Goal of the exercise ▸ Return the lines from the start of the data through the line with "RPS19 (bifid thoracic vertebrae)". Include both of those lines and no others.

====== Material for this exercise

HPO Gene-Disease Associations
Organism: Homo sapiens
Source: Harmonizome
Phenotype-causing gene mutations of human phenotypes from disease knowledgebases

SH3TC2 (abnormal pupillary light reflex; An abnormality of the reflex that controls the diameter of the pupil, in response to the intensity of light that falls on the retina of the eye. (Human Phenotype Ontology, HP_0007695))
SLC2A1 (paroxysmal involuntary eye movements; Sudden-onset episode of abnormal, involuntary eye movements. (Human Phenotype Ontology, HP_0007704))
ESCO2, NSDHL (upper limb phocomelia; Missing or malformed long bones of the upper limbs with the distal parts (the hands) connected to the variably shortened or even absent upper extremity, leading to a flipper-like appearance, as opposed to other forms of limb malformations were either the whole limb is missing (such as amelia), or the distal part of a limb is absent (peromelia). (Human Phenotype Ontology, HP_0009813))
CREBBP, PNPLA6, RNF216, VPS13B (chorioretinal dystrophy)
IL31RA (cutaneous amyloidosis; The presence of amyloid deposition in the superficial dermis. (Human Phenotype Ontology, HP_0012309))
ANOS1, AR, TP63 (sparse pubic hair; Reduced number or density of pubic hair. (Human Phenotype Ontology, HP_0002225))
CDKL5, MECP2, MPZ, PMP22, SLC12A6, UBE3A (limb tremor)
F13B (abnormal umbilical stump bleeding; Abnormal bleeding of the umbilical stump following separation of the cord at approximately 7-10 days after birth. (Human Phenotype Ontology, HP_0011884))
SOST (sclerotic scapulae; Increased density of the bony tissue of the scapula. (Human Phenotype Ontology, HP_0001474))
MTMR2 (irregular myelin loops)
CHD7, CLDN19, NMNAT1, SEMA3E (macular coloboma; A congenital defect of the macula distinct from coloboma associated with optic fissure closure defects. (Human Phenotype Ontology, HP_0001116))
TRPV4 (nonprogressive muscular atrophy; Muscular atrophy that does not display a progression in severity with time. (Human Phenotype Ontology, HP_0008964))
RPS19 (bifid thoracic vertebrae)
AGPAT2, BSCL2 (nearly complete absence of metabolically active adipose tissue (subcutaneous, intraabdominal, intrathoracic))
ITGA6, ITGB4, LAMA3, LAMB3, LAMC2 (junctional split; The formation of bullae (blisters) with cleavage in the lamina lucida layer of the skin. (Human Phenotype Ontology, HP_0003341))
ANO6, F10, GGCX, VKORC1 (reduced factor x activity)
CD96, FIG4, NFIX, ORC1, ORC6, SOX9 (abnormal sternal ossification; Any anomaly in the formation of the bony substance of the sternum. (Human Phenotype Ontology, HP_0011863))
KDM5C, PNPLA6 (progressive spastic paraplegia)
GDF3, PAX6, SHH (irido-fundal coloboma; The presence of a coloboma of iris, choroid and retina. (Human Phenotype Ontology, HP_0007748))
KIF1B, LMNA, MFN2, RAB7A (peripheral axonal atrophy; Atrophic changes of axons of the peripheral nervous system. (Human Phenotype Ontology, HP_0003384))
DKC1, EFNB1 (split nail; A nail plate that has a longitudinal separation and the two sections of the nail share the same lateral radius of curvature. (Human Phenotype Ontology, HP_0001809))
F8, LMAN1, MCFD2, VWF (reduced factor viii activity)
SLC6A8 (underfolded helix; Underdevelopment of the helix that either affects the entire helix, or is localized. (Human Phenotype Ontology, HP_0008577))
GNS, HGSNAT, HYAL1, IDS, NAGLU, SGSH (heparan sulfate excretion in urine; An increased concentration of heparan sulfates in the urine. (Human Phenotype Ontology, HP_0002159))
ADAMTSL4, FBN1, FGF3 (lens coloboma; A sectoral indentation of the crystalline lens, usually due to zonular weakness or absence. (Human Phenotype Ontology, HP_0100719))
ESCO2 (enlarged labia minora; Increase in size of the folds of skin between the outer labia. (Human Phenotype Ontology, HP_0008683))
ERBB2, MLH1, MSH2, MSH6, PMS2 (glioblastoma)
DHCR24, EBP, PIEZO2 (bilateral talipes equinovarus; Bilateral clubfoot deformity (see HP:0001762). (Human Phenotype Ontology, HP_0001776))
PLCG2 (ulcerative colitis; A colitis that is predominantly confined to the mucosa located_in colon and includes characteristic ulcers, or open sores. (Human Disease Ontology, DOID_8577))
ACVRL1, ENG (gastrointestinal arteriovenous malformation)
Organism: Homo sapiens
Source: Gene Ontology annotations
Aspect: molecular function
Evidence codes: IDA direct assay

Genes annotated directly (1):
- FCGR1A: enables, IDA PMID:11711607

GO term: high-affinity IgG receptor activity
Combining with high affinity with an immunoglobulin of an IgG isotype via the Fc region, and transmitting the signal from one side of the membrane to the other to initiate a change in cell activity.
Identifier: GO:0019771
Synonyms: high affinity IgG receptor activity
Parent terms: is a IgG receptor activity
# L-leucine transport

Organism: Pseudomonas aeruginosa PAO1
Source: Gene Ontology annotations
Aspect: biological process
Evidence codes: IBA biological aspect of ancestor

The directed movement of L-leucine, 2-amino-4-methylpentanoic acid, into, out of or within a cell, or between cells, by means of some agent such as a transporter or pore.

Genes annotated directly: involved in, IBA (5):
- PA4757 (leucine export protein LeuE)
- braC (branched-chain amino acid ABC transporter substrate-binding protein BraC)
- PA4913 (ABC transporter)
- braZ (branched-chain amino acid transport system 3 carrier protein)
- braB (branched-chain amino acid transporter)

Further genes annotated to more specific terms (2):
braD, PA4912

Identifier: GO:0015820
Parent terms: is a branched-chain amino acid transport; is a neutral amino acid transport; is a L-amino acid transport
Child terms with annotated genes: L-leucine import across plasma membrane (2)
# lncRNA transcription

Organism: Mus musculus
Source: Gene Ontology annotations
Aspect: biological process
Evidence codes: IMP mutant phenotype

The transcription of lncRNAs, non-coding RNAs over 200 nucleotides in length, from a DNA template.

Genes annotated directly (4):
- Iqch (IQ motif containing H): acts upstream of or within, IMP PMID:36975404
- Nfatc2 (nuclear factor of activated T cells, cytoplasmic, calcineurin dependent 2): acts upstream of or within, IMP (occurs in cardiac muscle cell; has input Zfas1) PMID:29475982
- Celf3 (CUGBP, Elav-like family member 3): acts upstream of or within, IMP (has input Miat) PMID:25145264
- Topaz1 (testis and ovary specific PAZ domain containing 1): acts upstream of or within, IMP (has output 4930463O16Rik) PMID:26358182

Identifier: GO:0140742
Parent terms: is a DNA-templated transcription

============

Expected answer ▸
HPO Gene-Disease Associations
Organism: Homo sapiens
Source: Harmonizome
Phenotype-causing gene mutations of human phenotypes from disease knowledgebases

SH3TC2 (abnormal pupillary light reflex; An abnormality of the reflex that controls the diameter of the pupil, in response to the intensity of light that falls on the retina of the eye. (Human Phenotype Ontology, HP_0007695))
SLC2A1 (paroxysmal involuntary eye movements; Sudden-onset episode of abnormal, involuntary eye movements. (Human Phenotype Ontology, HP_0007704))
ESCO2, NSDHL (upper limb phocomelia; Missing or malformed long bones of the upper limbs with the distal parts (the hands) connected to the variably shortened or even absent upper extremity, leading to a flipper-like appearance, as opposed to other forms of limb malformations were either the whole limb is missing (such as amelia), or the distal part of a limb is absent (peromelia). (Human Phenotype Ontology, HP_0009813))
CREBBP, PNPLA6, RNF216, VPS13B (chorioretinal dystrophy)
IL31RA (cutaneous amyloidosis; The presence of amyloid deposition in the superficial dermis. (Human Phenotype Ontology, HP_0012309))
ANOS1, AR, TP63 (sparse pubic hair; Reduced number or density of pubic hair. (Human Phenotype Ontology, HP_0002225))
CDKL5, MECP2, MPZ, PMP22, SLC12A6, UBE3A (limb tremor)
F13B (abnormal umbilical stump bleeding; Abnormal bleeding of the umbilical stump following separation of the cord at approximately 7-10 days after birth. (Human Phenotype Ontology, HP_0011884))
SOST (sclerotic scapulae; Increased density of the bony tissue of the scapula. (Human Phenotype Ontology, HP_0001474))
MTMR2 (irregular myelin loops)
CHD7, CLDN19, NMNAT1, SEMA3E (macular coloboma; A congenital defect of the macula distinct from coloboma associated with optic fissure closure defects. (Human Phenotype Ontology, HP_0001116))
TRPV4 (nonprogressive muscular atrophy; Muscular atrophy that does not display a progression in severity with time. (Human Phenotype Ontology, HP_0008964))
RPS19 (bifid thoracic vertebrae)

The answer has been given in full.